= Message Signaled Interrupts =

Type of computer hardware interrupt

Message Signaled Interrupts (MSI) are a method of signaling interrupts, using special in-band messages to replace traditional out-of-band signals on dedicated interrupt lines. While message signaled interrupts are more complex to implement in a device, they have some significant advantages over pin-based out-of-band interrupt signalling, such as improved interrupt handling performance. This is in contrast to traditional interrupt mechanisms, such as the legacy interrupt request (IRQ) system.

Message signaled interrupts are supported in PCI bus since its version 2.2, and in later available PCI Express bus. Some non-PCI architectures also use message signaled interrupts.

== Overview ==
Traditionally, a device has an interrupt line (pin) which it asserts when it wants to signal an interrupt to the host processing environment. This traditional form of interrupt signalling is an out-of-band form of control signalling since it uses a dedicated path to send such control information, separately from the main data path. MSI replaces those dedicated interrupt lines with in-band signalling, by exchanging special messages that indicate interrupts through the main data path. In particular, MSI allows the device to write a small amount of interrupt-describing data to a special memory-mapped I/O address, and the chipset then delivers the corresponding interrupt to a processor.

A common misconception with MSI is that it allows the device to send data to a processor as part of the interrupt.

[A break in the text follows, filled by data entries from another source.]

Organism: Homo sapiens
Source: Harmonizome dataset GO Biological Process Annotations 2015
Set type: biological process

Genes (95):
ABI3BP, ALOX15, APOA1, ARHGEF7, ARL2, ARPC2, BRAF, C1QBP, CALR, CARMIL1, CCDC80, CCL21, CCL25, CCL28, CCN1, CCR7, CD36, CDC42, CDH13, CDK6, CIB1, COL16A1, COL26A1, COL8A1, CRIPTO,
CSF1, DAB2, DMP1, DMTN, ECM2, EDIL3, EGFL6, EGFLAM, EMILIN1, EMP2, EPB41L5, EPHA1, FBLN2, FGA, FGB, FGG, FLNA, FOXF1, GSK3B, HRG, HSD17B12, ILK, ITGA3, ITGA5, ITGA6,
ITGB1, ITGB1BP1, JAK2, KDR, LIMS1, MYADM, MYOC, NDNF, NET1, NID1, NINJ1, NPNT, OLFM4, PLEKHA2, PPM1F, PREX1, PRKCE, PRKCZ, PTK2B, PTPRJ, RAC1, RAC3, RELL2, ROCK1, RREB1,
RSU1, S100A10, SDC4, SFRP1, SMAD3, SMOC1, SMOC2, SPOCK2, SPP1, TEK, THBS1, TRIOBP, TSC1, UTRN, VEGFA, VEGFC, VIT, VTN, VWC2, WNT4

Gene set: positive regulation of cell-substrate adhesion
Any process that increases the frequency, rate or extent of cell-substrate adhesion. Cell-substrate adhesion is the attachment of a cell to the underlying substrate via adhesion molecules. (Gene Ontology, GO_0010811)
Link: http://amigo.geneontology.org/amigo/term/GO:0010811
Organism: Homo sapiens
Source: Human Phenotype Ontology gene annotations

Genes with this phenotype in their diseases (1):
- GRHPR (glyoxylate and hydroxypyruvate reductase): primary hyperoxaluria type 2 (OMIM:260000, 1/1)

Phenotype: Elevated urinary L-glycerate level
The amount of L-glycerate in the urine, normalized for urine concentration, is above the upper limit of normal.
Identifier: HP:6000670
Parent terms: is a Elevated urinary monocarboxylic acid level
# Simmiparib

Organism: Homo sapiens
Source: Probes & Drugs

Targets (5):
- PARP1 (poly(ADP-ribose) polymerase 1): biochemical pActivity 8.76
- PARP2 (poly(ADP-ribose) polymerase 2): biochemical pActivity 9.66
- PARP3 (poly(ADP-ribose) polymerase family member 3): biochemical pActivity 7.17
- TNKS (tankyrase): biochemical pActivity 6.31
- TNKS2 (tankyrase 2): biochemical pActivity 6.03
Organism: Salmonella enterica Typhimurium LT2
Source: iModulonDB, dataset core
Method: independent component analysis of an RNA expression compendium
Expression variance explained: 0.14%

Member genes:
- cspE (STM0629): RNA chaperone, negative regulator of cspA transcription [Transcription]
- cspC (STM1837): cold shock protein [Transcription]

iModulon: csp-2 iModulon
Category: Uncharacterized
L-proline transmembrane transporter activity
Homo sapiens, Harmonizome dataset GO Molecular Function Annotations 2023

Catalysis of the transfer of L-proline from one side of a membrane to the other. L-proline is pyrrolidine-2-carboxylic acid. (Gene Ontology, GO_0015193)

Link: http://amigo.geneontology.org/amigo/term/GO:0015193
Set type: molecular function
Association: gene-molecular function associations from curated gene annotations
Measurement: association by literature curation

Genes (8):
- SLC1A4 (solute carrier family 1 member 4)
- SLC36A1 (solute carrier family 36 member 1)
- SLC36A2 (solute carrier family 36 member 2)
- SLC36A3 (solute carrier family 36 member 3)
- SLC36A4 (solute carrier family 36 member 4)
- SLC6A14 (solute carrier family 6 member 14)
- SLC6A20 (solute carrier family 6 member 20)
- SLC6A7 (solute carrier family 6 member 7)
# amylin receptor 2 signaling pathway

Organism: Sus scrofa
Source: Gene Ontology annotations
Aspect: biological process
Evidence codes: IEA electronic annotation

The series of molecular signals initiated by an extracellular amylin, or another ligand, combining with an amylin receptor 2 (AMY2), a G protein-coupled receptor complex, on the surface of the target cell. The AMY2 signaling pathway can also be initiated by adrenomedullin (AM/ADM).

Genes annotated directly (2):
- CALCR (calcitonin receptor): involved in, IEA
- RAMP2 (receptor activity modifying protein 2): involved in, IEA

Identifier: GO:0150060
Synonyms: AMY2 signaling pathway
Parent terms: is a amylin receptor signaling pathway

The data that is sent as part of the memory write transaction is used by the chipset to determine which interrupt to trigger on which processor; that data is not available for the device to communicate additional information to the interrupt handler.

As an example, PCI Express does not have separate interrupt pins at all; instead, it uses special in-band messages to allow pin assertion or deassertion to be emulated. Some non-PCI architectures also use MSI; as another example, HP GSC devices do not have interrupt pins and can generate interrupts only by writing directly to the processor's interrupt register in memory space. The HyperTransport protocol also supports MSI.

== Advantages ==
While more complex to implement in a device, message signalled interrupts have some significant advantages over pin-based out-of-band interrupt signalling. On the mechanical side, fewer pins makes for a simpler, cheaper, and more reliable connector. While this is no advantage to the standard PCI connector, PCI Express takes advantage of these savings.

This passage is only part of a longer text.